**Stored items**.
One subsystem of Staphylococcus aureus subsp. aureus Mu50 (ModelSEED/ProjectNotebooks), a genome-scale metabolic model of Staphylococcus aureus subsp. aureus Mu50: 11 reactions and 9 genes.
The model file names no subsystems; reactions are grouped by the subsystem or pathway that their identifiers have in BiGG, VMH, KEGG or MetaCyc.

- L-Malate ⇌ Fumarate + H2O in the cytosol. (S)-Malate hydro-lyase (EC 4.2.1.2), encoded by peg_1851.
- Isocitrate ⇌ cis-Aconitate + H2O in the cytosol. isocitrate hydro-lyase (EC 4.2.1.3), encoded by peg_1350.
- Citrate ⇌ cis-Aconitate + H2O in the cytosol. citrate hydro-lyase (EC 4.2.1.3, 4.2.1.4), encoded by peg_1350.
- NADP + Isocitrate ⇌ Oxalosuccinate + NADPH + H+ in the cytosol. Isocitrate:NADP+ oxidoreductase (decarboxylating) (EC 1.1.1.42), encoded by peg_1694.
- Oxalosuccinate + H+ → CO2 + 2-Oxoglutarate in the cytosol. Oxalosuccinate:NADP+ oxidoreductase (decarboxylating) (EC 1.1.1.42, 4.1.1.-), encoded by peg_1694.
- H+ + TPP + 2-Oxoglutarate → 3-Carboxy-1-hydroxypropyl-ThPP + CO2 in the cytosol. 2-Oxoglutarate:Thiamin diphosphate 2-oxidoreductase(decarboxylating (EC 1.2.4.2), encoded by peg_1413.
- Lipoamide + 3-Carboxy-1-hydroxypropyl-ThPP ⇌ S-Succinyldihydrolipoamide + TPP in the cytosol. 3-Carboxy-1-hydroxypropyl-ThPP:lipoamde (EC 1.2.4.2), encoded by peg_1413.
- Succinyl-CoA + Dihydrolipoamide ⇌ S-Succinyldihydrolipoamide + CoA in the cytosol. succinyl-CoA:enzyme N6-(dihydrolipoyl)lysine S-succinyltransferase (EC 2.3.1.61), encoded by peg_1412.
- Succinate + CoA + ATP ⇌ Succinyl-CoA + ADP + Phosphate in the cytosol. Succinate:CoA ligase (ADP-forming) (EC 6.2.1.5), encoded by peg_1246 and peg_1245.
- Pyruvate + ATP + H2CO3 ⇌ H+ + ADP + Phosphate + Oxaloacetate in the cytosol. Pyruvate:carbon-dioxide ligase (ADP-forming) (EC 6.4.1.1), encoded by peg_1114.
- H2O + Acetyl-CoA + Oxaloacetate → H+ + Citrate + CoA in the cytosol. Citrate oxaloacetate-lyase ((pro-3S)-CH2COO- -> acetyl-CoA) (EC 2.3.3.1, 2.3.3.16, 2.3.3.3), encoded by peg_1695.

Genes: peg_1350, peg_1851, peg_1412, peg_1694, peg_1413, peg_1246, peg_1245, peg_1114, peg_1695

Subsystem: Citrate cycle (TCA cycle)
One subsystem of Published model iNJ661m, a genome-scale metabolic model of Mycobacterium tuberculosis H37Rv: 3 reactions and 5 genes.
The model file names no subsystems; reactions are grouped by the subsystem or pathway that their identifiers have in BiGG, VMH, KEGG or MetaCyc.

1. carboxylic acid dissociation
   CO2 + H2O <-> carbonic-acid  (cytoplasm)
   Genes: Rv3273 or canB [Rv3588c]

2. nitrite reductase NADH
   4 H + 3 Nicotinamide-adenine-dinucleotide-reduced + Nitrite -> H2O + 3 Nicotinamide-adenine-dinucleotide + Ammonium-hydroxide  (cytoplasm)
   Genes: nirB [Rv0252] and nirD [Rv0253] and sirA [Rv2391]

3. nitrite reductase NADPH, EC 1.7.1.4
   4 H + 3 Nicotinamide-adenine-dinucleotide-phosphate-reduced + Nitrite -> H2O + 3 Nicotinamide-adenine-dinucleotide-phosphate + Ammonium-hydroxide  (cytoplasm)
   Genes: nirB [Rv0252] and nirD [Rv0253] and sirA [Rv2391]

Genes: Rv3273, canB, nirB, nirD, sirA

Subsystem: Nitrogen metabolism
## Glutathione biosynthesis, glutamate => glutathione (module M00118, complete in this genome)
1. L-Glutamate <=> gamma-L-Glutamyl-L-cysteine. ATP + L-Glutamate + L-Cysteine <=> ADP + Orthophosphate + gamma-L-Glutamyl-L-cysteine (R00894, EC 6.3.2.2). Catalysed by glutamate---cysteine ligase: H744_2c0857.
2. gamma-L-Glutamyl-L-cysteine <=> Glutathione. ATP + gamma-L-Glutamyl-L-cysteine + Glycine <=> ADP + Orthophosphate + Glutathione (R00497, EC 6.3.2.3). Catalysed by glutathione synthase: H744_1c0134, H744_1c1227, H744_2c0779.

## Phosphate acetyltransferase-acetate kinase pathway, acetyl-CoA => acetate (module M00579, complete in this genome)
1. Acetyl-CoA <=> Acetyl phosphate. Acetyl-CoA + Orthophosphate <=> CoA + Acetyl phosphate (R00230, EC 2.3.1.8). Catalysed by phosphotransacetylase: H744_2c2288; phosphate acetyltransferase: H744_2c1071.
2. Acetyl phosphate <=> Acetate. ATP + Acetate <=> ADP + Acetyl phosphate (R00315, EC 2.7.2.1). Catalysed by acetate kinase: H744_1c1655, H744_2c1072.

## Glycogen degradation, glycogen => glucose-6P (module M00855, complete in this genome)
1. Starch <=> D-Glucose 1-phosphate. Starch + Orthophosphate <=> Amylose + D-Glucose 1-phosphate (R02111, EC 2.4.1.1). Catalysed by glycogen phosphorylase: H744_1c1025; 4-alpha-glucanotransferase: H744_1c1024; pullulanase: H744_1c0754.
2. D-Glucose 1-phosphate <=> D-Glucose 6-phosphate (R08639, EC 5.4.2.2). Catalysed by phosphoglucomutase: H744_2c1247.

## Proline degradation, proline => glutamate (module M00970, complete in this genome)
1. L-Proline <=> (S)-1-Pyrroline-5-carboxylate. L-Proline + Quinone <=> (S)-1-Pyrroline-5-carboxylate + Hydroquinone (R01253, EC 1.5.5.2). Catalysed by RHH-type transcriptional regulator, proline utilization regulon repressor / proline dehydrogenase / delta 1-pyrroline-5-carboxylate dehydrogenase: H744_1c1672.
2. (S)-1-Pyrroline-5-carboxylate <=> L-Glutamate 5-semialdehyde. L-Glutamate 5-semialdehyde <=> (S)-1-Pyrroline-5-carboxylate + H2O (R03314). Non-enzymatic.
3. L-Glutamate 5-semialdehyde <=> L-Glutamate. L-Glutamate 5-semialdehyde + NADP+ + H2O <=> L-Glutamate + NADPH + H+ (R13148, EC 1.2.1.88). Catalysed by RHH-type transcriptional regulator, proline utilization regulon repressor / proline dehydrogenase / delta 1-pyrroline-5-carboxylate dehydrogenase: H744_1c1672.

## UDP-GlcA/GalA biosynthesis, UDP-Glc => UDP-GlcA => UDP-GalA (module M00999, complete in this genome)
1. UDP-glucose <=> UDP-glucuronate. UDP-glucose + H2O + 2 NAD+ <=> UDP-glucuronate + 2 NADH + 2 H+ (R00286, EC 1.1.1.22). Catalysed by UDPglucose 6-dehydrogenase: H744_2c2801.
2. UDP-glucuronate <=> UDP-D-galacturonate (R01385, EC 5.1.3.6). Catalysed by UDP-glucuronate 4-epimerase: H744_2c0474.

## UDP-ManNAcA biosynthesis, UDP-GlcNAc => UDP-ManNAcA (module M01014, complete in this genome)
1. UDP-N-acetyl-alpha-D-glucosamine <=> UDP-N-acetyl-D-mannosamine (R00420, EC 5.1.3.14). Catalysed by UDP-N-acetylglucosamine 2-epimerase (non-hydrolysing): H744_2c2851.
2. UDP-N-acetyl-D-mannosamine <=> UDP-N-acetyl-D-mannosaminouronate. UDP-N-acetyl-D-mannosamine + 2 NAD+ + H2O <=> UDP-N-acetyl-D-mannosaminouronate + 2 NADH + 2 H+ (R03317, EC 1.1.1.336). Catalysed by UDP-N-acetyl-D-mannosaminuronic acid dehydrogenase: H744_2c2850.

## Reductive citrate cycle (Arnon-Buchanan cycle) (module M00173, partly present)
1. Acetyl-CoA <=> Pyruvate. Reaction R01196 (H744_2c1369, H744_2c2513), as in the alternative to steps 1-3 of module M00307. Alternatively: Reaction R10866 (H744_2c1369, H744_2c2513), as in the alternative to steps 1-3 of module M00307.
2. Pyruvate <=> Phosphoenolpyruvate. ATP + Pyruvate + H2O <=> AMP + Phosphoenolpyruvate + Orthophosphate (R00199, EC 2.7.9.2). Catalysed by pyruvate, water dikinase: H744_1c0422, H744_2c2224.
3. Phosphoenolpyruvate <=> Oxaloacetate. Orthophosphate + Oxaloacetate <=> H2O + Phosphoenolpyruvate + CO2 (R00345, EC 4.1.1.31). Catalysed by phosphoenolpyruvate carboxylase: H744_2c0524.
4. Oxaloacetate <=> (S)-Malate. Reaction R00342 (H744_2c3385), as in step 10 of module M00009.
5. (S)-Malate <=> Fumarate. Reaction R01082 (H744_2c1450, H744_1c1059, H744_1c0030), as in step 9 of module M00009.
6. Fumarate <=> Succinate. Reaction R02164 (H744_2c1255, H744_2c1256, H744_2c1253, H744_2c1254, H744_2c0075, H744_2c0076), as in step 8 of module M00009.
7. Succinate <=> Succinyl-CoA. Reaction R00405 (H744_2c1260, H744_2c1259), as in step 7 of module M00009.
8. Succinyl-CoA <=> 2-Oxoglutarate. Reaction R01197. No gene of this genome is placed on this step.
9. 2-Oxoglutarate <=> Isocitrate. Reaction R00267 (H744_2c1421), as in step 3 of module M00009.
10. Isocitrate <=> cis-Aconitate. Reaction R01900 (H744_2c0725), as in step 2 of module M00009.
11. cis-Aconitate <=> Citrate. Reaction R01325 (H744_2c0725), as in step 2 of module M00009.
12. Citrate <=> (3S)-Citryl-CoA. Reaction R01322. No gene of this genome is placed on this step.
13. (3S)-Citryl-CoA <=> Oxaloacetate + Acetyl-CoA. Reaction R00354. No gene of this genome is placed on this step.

**EXERCISE PROMPT**. The lines above from the one containing "8. Succinyl-CoA <=>" through the one containing "12. Citrate <=>" are to be set down exactly, and no others.

**ANSWER SECTION**.
8. Succinyl-CoA <=> 2-Oxoglutarate. Reaction R01197. No gene of this genome is placed on this step.
9. 2-Oxoglutarate <=> Isocitrate. Reaction R00267 (H744_2c1421), as in step 3 of module M00009.
10. Isocitrate <=> cis-Aconitate. Reaction R01900 (H744_2c0725), as in step 2 of module M00009.
11. cis-Aconitate <=> Citrate. Reaction R01325 (H744_2c0725), as in step 2 of module M00009.
12. Citrate <=> (3S)-Citryl-CoA. Reaction R01322. No gene of this genome is placed on this step.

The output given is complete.